A former student of mine has an eight-year-old son who was recently diagnosed with cancer, and has just undergone his first round of chemo. On his Facebook page he posted a quote with regards to his son's journey:
Courage does not always roar. Sometimes courage is the little voice at the end of the day that says I'll try again tomorrow. -Mary Anne Radmacher
This is a very special quote because, many years ago when my son, Jake, was in the midst of his battle with severe OCD and Tourette's, I referenced this same quote. The meaning is even greater today, not because of Jake alone, but because so many of my friends have children who are on some pretty heavy life paths right now- cancer, cystic fibrosis, cerebral palsy, epilepsy, bipolar, Rhett syndrome. And while each path may vary in severity and difficulty, the message that the parents are sending is the same: though they may be small and, in some ways weak, they are fierce warriors who display other worldly determination and bravery.
I've wondered what it is that makes these children so strong. Here's what I've come up with.
No matter what gets thrown their way, children are alive. Children seek pleasure, they don't waste time on things that go against this innate desire for that which makes them feel good.
When my youngest son sees that I'm having a rough day, or that I don't feel well, he suggests we play a game or go to the playground to help me feel better.
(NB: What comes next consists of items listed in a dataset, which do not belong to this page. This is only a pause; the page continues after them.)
A KEGG organism pathway
Organism: Comamonas testosteroni TK102 (Prokaryotes > Bacteria > Betaproteobacteria > Comamonas)
Only part of this genome's gene assignments is listed here.

[Reactions]
- 4-Maleylacetoacetate <=> 4-Fumarylacetoacetate (R03181, EC 5.2.1.2). Catalysed by maleylacetoacetate isomerase: O987_15250.
- 4-Fumarylacetoacetate => Fumarate + Acetoacetate. Acetoacetate + Fumarate <=> 4-Fumarylacetoacetate + H2O (R01364, EC 3.7.1.2). Catalysed by fumarylacetoacetase: O987_22900; fumarylacetoacetate (FAA) hydrolase: O987_25905.
- Acrylamide => Acrylic acid. Acrylic acid + Ammonia <=> Acrylamide + H2O (R05551, EC 3.5.1.4). Catalysed by amidase: O987_03210, O987_07330.
- 2-Phenylacetamide => Phenylacetic acid. 2-Phenylacetamide + H2O <=> Phenylacetic acid + Ammonia (R02540, EC 3.5.1.4). Catalysed by amidase: O987_03210, O987_07330.

Name of this pathway: Styrene degradation - Comamonas testosteroni TK102
KEGG pathway ctes00643
Class: Metabolism > Xenobiotics biodegradation and metabolism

As adults when we don't feel well we tend to feel sorry for ourselves and think about how inconvenienced we feel by this bump in the road. We worry about all the things we need to do, should do, or have to do. And that only makes us feel worse.
Kids have their priorities in better order. They want to laugh. To feel good. To live. We confine ourselves to circumstances that are so often beyond our control (despite our continued attempts) and get paralyzed by our own frustrations. We fail to live, and merely exist in contrived moments of fear. Children feel fear differently. Their fear exists moment to moment, whereas an adult's fears are spread thinly across a multitude of future possibilities. Meanwhile, life goes on right in front of us and we fail to realize that we are not present.
The courage and strength that children have stems from their still-fresh connection to Spirit. Perhaps they aren't able to vocalize or even consciously understand the Light that powers them, but they still have a glow that has not yet been tarnished by time, and that glow is enough to light their way.
We would be wise to recognize this Light in our children and try to remember our own because it has never left us. It is a power we all possess and can manifest at any time. We must look to our children, especially those who are challenged in some way, for theirs is the light that shines brightest.
Our children have so much to teach us, if we let them. Will you choose to live with your children today, or simply exist in a world fueled by fear?